■ Work task: Find the line containing "L-Phenylalanine => 2-Phenylacetamide.". Reproduce it and every line after it up to the end of the records, exactly as written.

(Recorded data)
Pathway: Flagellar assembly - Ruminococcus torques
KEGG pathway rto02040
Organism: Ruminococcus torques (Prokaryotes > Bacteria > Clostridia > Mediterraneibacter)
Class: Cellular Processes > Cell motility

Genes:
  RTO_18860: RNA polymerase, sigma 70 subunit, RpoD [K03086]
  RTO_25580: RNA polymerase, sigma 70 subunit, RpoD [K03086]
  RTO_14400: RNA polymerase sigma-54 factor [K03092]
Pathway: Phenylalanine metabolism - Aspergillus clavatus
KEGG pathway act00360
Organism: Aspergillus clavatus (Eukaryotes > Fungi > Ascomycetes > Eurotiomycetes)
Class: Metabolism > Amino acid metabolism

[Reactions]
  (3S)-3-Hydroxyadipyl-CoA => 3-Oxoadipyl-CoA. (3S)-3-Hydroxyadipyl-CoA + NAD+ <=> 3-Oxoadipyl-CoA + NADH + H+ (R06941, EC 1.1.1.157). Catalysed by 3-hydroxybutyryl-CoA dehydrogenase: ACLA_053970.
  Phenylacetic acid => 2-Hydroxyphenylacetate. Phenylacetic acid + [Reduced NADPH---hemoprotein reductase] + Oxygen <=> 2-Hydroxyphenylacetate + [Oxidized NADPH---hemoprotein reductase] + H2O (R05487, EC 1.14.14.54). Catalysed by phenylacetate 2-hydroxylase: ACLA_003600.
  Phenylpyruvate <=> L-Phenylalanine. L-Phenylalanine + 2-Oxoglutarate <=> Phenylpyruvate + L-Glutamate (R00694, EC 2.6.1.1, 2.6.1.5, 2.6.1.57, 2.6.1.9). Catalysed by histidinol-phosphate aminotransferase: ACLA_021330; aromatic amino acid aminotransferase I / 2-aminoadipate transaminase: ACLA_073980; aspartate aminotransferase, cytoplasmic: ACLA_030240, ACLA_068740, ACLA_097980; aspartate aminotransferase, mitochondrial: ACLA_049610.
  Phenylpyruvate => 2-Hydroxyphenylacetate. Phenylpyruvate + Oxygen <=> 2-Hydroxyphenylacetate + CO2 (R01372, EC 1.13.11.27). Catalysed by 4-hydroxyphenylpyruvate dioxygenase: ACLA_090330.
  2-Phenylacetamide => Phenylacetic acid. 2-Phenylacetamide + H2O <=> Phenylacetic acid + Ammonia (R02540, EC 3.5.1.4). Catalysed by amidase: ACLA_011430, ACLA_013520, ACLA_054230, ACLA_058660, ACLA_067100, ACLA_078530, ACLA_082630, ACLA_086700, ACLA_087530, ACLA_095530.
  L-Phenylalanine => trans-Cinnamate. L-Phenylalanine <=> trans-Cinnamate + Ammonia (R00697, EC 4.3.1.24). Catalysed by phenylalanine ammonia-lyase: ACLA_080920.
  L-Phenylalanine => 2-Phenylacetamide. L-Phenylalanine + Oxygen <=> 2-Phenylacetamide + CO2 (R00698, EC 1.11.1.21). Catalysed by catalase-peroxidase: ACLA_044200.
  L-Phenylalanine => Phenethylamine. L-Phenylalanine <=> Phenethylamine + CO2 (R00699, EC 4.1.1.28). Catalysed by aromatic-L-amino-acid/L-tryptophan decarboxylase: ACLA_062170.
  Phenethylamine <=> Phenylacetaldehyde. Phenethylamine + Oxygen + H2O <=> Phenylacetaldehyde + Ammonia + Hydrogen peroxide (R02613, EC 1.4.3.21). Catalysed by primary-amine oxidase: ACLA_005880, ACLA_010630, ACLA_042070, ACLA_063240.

■ Solution to the problem:
  L-Phenylalanine => 2-Phenylacetamide. L-Phenylalanine + Oxygen <=> 2-Phenylacetamide + CO2 (R00698, EC 1.11.1.21). Catalysed by catalase-peroxidase: ACLA_044200.
  L-Phenylalanine => Phenethylamine. L-Phenylalanine <=> Phenethylamine + CO2 (R00699, EC 4.1.1.28). Catalysed by aromatic-L-amino-acid/L-tryptophan decarboxylase: ACLA_062170.
  Phenethylamine <=> Phenylacetaldehyde. Phenethylamine + Oxygen + H2O <=> Phenylacetaldehyde + Ammonia + Hydrogen peroxide (R02613, EC 1.4.3.21). Catalysed by primary-amine oxidase: ACLA_005880, ACLA_010630, ACLA_042070, ACLA_063240.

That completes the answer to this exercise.